UC Berkeley

Biological production of chemicals and fuels using microbial transformation of sustainable carbon sources, such as pretreated and saccharified plant biomass, is a multi-step process. Typically, each segment of the workflow is optimized separately, often generating conditions that may not be suitable for integration or consolidation with the upstream or downstream steps. While significant effort has gone into developing solutions to incompatibilities at discrete steps, very few studies report the consolidation of the multi-step workflow into a single pot reactor system.

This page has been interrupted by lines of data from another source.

blankName (saracardoso/Metabolic_Models), a genome-scale metabolic model of Homo sapiens: subsystems with one or two reactions

Fatty acid desaturation (odd-chain)
1. MAR02288, EC 1.14.19.1
   H+ + heptadecanoyl-CoA + NADPH + O2 -> (10Z)-heptadecenoyl-CoA + 2 H2O + NADP+  (cytosol)
   Genes: SCD or SCD5 Closed in the default model.
2. MAR02289, EC 1.14.19.1
   H+ + heptadecanoyl-CoA + NADPH + O2 -> 9-heptadecenoyl-CoA + 2 H2O + NADP+  (cytosol)
   Genes: SCD or SCD5 Closed in the default model.

Lipoic acid metabolism
1. MAR06397, EC 1.8.1.4
   H+ + lipoic acid + NADH <-> dihydrolipoate + NAD+  (cytosol)
   Genes: DLD

Beta oxidation of odd-chain fatty acids (peroxisomal)
1. MAR03056
   10 CoA + 10 H2O + 10 NAD+ + 10 O2 + tricosanoyl-CoA -> 10 acetyl-CoA + 10 H+ + 10 H2O2 + 10 NADH + propanoyl-CoA  (peroxisome)
   Evidence: PMID 16756494 Closed in the default model.

Urea cycle
1. Carbon-Dioxide:Ammonia Ligase (ADP-Forming, Carbamate-Phosphorylating), EC 6.3.4.16
   2 ATP + CO2 + H2O + NH4+ -> 2 ADP + carbamoyl-phosphate + 3 H+ + Pi  (mitochondria)
   Genes: CPS1
   Evidence: PMID 15897806, 175068, 2893372, 3886433, 4347313, 7248316 Closed in the default model.
2. RE0691C
   4-aminobutanal <-> 1-pyrroline + H2O  (cytosol)
   Evidence: PMID 10047787, 7040832

Vitamin C metabolism
1. RE2898C, EC 1.1.1.188
   monodehydroascorbate -> dehydroascorbic acid + H+  (cytosol)
   Evidence: PMID 11160563

Vitamin B2 metabolism
1. FAD Diphosphatase
   FAD + H2O -> AMP + 2 H+ + FMN  (extracellular)
   Genes: ENPP1

CoA catabolism
1. Lysosomal Acid Phosphorylase (CoA)
   H2O + CoA -> Pi + dephospho-CoA  (extracellular) Closed in the default model.

Hippurate metabolism
1. Benzoyl Coenzyme A Formation
   ATP + CoA + benzoate -> AMP + PPi + Benzoyl Coenzyme A  (mitochondria)
   Evidence: PMID 20849615, 23342949
2. Hippurate (Benzoylglycinate) Formation
   glycine + Benzoyl Coenzyme A -> CoA + H+ + hippurate  (mitochondria)
   Evidence: PMID 20849615, 23342949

Here we demonstrate a one-pot biofuel production process that uses the ionic liquid 1-ethyl-3-methylimidazolium acetate ([C2C1Im][OAc]) for pretreatment of switchgrass biomass. [C2C1Im][OAc] is highly effective in deconstructing lignocellulose, but nonetheless leaves behind residual reagents that are toxic to standard saccharification enzymes and the microbial production host. We report the discovery of an [C2C1Im]-tolerant E. coli strain, where [C2C1Im] tolerance is bestowed by a P7Q mutation in the transcriptional regulator encoded by rcdA. We establish that the causal impact of this mutation is the derepression of a hitherto uncharacterized major facilitator family transporter, YbjJ. To develop the strain for a one-pot process we engineered this [C2C1Im]-tolerant strain to express a recently reported d-limonene production pathway. We also screened previously reported [C2C1Im]-tolerant cellulases to select one that would function with the range of E. coli cultivation conditions and expressed it in the [C2C1Im]-tolerant E. coli strain so as to secrete this [C2C1Im]-tolerant cellulase. The final strain digests pretreated biomass, and uses the liberated sugars to produce the bio-jet fuel candidate precursor d-limonene in a one-pot process.